- D-Glucono-1,5-lactone <=> beta-D-Glucose. beta-D-Glucose + NADP+ <=> D-Glucono-1,5-lactone + NADPH + H+ (R01521, EC 1.1.1.47). Catalysed by glucose 1-dehydrogenase: SE_1830.
- D-Gluconic acid <=> 6-Phospho-D-gluconate. ATP + D-Gluconic acid <=> ADP + 6-Phospho-D-gluconate (R01737, EC 2.7.1.12). Catalysed by gluconokinase: SE_2045.
- O-Phospho-L-serine <=> L-Cysteine. O-Phospho-L-serine + Hydrogen sulfide <=> L-Cysteine + Orthophosphate (R07274, EC 2.5.1.47). Catalysed by cysteine synthase: SE_2270.
- Thiamine <=> 5-(2-Hydroxyethyl)-4-methylthiazole + 4-Amino-5-hydroxymethyl-2-methylpyrimidine. Thiamine + H2O <=> 4-Amino-5-hydroxymethyl-2-methylpyrimidine + 5-(2-Hydroxyethyl)-4-methylthiazole + H+ (R02133, EC 3.5.99.2). Catalysed by thiaminase (transcriptional activator TenA): SE_1693.
- N-Formyl-4-amino-5-aminomethyl-2-methylpyrimidine <=> 4-Amino-5-aminomethyl-2-methylpyrimidine. N-Formyl-4-amino-5-aminomethyl-2-methylpyrimidine + H2O <=> 4-Amino-5-aminomethyl-2-methylpyrimidine + Formate (R11313, EC 3.5.1.-). Catalysed by formylaminopyrimidine deformylase: SE_2035.
- 4-Amino-5-aminomethyl-2-methylpyrimidine <=> 4-Amino-5-hydroxymethyl-2-methylpyrimidine. 4-Amino-5-aminomethyl-2-methylpyrimidine + H2O <=> 4-Amino-5-hydroxymethyl-2-methylpyrimidine + Ammonia (R09993, EC 3.5.99.2). Catalysed by thiaminase (transcriptional activator TenA): SE_1693.
- Thymine <=> Thymidine. Thymidine + Orthophosphate <=> Thymine + 2-Deoxy-D-ribose 1-phosphate (R01570, EC 2.4.2.2). Catalysed by pyrimidine-nucleoside phosphorylase: SE_1735.
- Thymidine <=> dTMP. ATP + Thymidine <=> ADP + dTMP (R01567, EC 2.7.1.21). Catalysed by thymidine kinase: SE_1717.
- 7,8-Diaminononanoate <=> 8-Amino-7-(carboxyamino)nonanoate. 7,8-Diaminononanoate + CO2 <=> 8-Amino-7-(carboxyamino)nonanoate (R12933, EC 6.3.3.3). Catalysed by dethiobiotin synthetase: SE_0179.
- Biotin <=> Biotinyl-5'-AMP. ATP + Biotin <=> Diphosphate + Biotinyl-5'-AMP (R01074, EC 6.3.4.15). Catalysed by BirA family transcriptional regulator, biotin operon repressor / biotin---[acetyl-CoA-carboxylase] ligase: SE_1144.
- Biotinyl-5'-AMP <=> Holo-[carboxylase]. Biotinyl-5'-AMP + Apo-[carboxylase] <=> AMP + Holo-[carboxylase] (R05145, EC 6.3.4.15). Catalysed by BirA family transcriptional regulator, biotin operon repressor / biotin---[acetyl-CoA-carboxylase] ligase: SE_1144.
- Urea <=> HCO3-. Urea + 2 H2O <=> HCO3- + 2 Ammonia (R13420, EC 3.5.1.5). Catalysed by urease subunit alpha: SE_1863; urease subunit beta: SE_1862; urease subunit gamma: SE_1861.
- Maltose <=> D-Glucose. Maltose + H2O <=> 2 D-Glucose (R00028, EC 3.2.1.20). Catalysed by alpha-glucosidase: SE_1191.
- Tetrahydrobiopterin <=> 7,8-Dihydrobiopterin. Tetrahydrobiopterin + NADP+ <=> 7,8-Dihydrobiopterin + NADPH + H+ (R11765, EC 1.5.1.3). Catalysed by dihydrofolate reductase: SE_1119.
- Reduced FMN <=> FMN. Reduced FMN + NADP+ <=> FMN + NADPH + H+ (R05706, EC 1.5.1.38). Catalysed by FMN reductase (NADPH): SE_2355.
- L-Ribulose 5-phosphate <=> L-Ribulose. ATP + L-Ribulose <=> ADP + L-Ribulose 5-phosphate (R02439, EC 2.7.1.16). Catalysed by L-ribulokinase: SE_1914.
- Molybdoenzyme molybdenum cofactor <=> Guanylyl molybdenum cofactor. Molybdoenzyme molybdenum cofactor + GTP <=> Guanylyl molybdenum cofactor + Diphosphate (R11581, EC 2.7.7.77). Catalysed by molybdenum cofactor guanylyltransferase: SE_1842.
- 5-Oxoproline <=> L-Glutamate. ATP + 5-Oxoproline + 2 H2O <=> ADP + Orthophosphate + L-Glutamate (R00251, EC 3.5.2.9). Catalysed by 5-oxoprolinase (ATP-hydrolysing) subunit A: SE_1287.
- Propanoate <=> Propanoyl-CoA. ATP + Propanoate + CoA <=> AMP + Diphosphate + Propanoyl-CoA (R00925, EC 6.2.1.1). Catalysed by acetyl-CoA synthetase: SE_2161.
- Propanoate <=> Propanoyl phosphate. ATP + Propanoate <=> ADP + Propanoyl phosphate (R01353, EC 2.7.2.1). Catalysed by acetate kinase: SE_1387.
- Propanoate <=> Acrylic acid. Propanoate + NAD+ <=> Acrylic acid + NADH + H+ (R13136, EC 1.3.1.125). Catalysed by acrylate reductase: SE_0195.
- D-Tagatose 6-phosphate <=> D-Tagatose 1,6-bisphosphate. D-Tagatose 6-phosphate + ATP <=> D-Tagatose 1,6-bisphosphate + ADP (R03236, EC 2.7.1.11, 2.7.1.144). Catalysed by 6-phosphofructokinase 1: SE_1374; tagatose 6-phosphate kinase: SE_1785.
- D-Tagatose 1,6-bisphosphate <=> D-Glyceraldehyde 3-phosphate. D-Tagatose 1,6-bisphosphate <=> Glycerone phosphate + D-Glyceraldehyde 3-phosphate (R01069, EC 4.1.2.40). Catalysed by tagatose 1,6-diphosphate aldolase: SE_1784.
- D-Tagatose 6-phosphate <=> D-Tagatose 1,6-bisphosphate. CTP + D-Tagatose 6-phosphate <=> CDP + D-Tagatose 1,6-bisphosphate (R03237, EC 2.7.1.11). Catalysed by 6-phosphofructokinase 1: SE_1374.
- D-Tagatose 6-phosphate <=> D-Tagatose 1,6-bisphosphate. UTP + D-Tagatose 6-phosphate <=> UDP + D-Tagatose 1,6-bisphosphate (R03238, EC 2.7.1.11). Catalysed by 6-phosphofructokinase 1: SE_1374.
- D-Tagatose 6-phosphate <=> D-Tagatose 1,6-bisphosphate. ITP + D-Tagatose 6-phosphate <=> IDP + D-Tagatose 1,6-bisphosphate (R03239, EC 2.7.1.11). Catalysed by 6-phosphofructokinase 1: SE_1374.
- myo-Inositol 4-phosphate <=> myo-Inositol. myo-Inositol 4-phosphate + H2O <=> myo-Inositol + Orthophosphate (R01186, EC 3.1.3.25). Catalysed by myo-inositol-1(or 4)-monophosphatase: SE_0805.
- Glycerone <=> Glycerone phosphate. Phosphoenolpyruvate + Glycerone <=> Pyruvate + Glycerone phosphate (R01012, EC 2.7.1.121). Catalysed by phosphoenolpyruvate---glycerone phosphotransferase subunit DhaK: SE_0236; phosphoenolpyruvate---glycerone phosphotransferase subunit DhaL: SE_0237; phosphoenolpyruvate---glycerone phosphotransferase subunit DhaM: SE_0238.
- Glycerone <=> Glycerol. Glycerol + NAD+ <=> Glycerone + NADH + H+ (R01034, EC 1.1.1.6). Catalysed by glycerol dehydrogenase: SE_0235.
- 4-Aminobutyraldehyde <=> 4-Aminobutanoate. 4-Aminobutyraldehyde + NADP+ + H2O <=> 4-Aminobutanoate + NADPH + H+ (R01986, EC 1.2.1.3). Catalysed by aldehyde dehydrogenase (NAD+): SE_1720, SE_2071.
- 4-Aminobutyraldehyde <=> 4-Aminobutanoate. 4-Aminobutyraldehyde + NAD+ + H2O <=> 4-Aminobutanoate + NADH + H+ (R02549, EC 1.2.1.3). Catalysed by aldehyde dehydrogenase (NAD+): SE_1720, SE_2071.
- Putrescine <=> N-Acetylputrescine. Acetyl-CoA + Putrescine <=> CoA + N-Acetylputrescine (R01154, EC 2.3.1.57). Catalysed by diamine N-acetyltransferase: SE_0026, SE_0046, SE_2303.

☆ ☆ ☆

Task instructions: Would you print exactly and only the lines of the material above that run from the line with "- 7,8-Diaminononanoate <=>" through the line with "- Propanoate <=> Propanoyl phosphate.", both included?

Answer box:
- 7,8-Diaminononanoate <=> 8-Amino-7-(carboxyamino)nonanoate. 7,8-Diaminononanoate + CO2 <=> 8-Amino-7-(carboxyamino)nonanoate (R12933, EC 6.3.3.3). Catalysed by dethiobiotin synthetase: SE_0179.
- Biotin <=> Biotinyl-5'-AMP. ATP + Biotin <=> Diphosphate + Biotinyl-5'-AMP (R01074, EC 6.3.4.15). Catalysed by BirA family transcriptional regulator, biotin operon repressor / biotin---[acetyl-CoA-carboxylase] ligase: SE_1144.
- Biotinyl-5'-AMP <=> Holo-[carboxylase]. Biotinyl-5'-AMP + Apo-[carboxylase] <=> AMP + Holo-[carboxylase] (R05145, EC 6.3.4.15). Catalysed by BirA family transcriptional regulator, biotin operon repressor / biotin---[acetyl-CoA-carboxylase] ligase: SE_1144.
- Urea <=> HCO3-. Urea + 2 H2O <=> HCO3- + 2 Ammonia (R13420, EC 3.5.1.5). Catalysed by urease subunit alpha: SE_1863; urease subunit beta: SE_1862; urease subunit gamma: SE_1861.
- Maltose <=> D-Glucose. Maltose + H2O <=> 2 D-Glucose (R00028, EC 3.2.1.20). Catalysed by alpha-glucosidase: SE_1191.
- Tetrahydrobiopterin <=> 7,8-Dihydrobiopterin. Tetrahydrobiopterin + NADP+ <=> 7,8-Dihydrobiopterin + NADPH + H+ (R11765, EC 1.5.1.3). Catalysed by dihydrofolate reductase: SE_1119.
- Reduced FMN <=> FMN. Reduced FMN + NADP+ <=> FMN + NADPH + H+ (R05706, EC 1.5.1.38). Catalysed by FMN reductase (NADPH): SE_2355.
- L-Ribulose 5-phosphate <=> L-Ribulose. ATP + L-Ribulose <=> ADP + L-Ribulose 5-phosphate (R02439, EC 2.7.1.16). Catalysed by L-ribulokinase: SE_1914.
- Molybdoenzyme molybdenum cofactor <=> Guanylyl molybdenum cofactor. Molybdoenzyme molybdenum cofactor + GTP <=> Guanylyl molybdenum cofactor + Diphosphate (R11581, EC 2.7.7.77). Catalysed by molybdenum cofactor guanylyltransferase: SE_1842.
- 5-Oxoproline <=> L-Glutamate. ATP + 5-Oxoproline + 2 H2O <=> ADP + Orthophosphate + L-Glutamate (R00251, EC 3.5.2.9). Catalysed by 5-oxoprolinase (ATP-hydrolysing) subunit A: SE_1287.
- Propanoate <=> Propanoyl-CoA. ATP + Propanoate + CoA <=> AMP + Diphosphate + Propanoyl-CoA (R00925, EC 6.2.1.1). Catalysed by acetyl-CoA synthetase: SE_2161.
- Propanoate <=> Propanoyl phosphate. ATP + Propanoate <=> ADP + Propanoyl phosphate (R01353, EC 2.7.2.1). Catalysed by acetate kinase: SE_1387.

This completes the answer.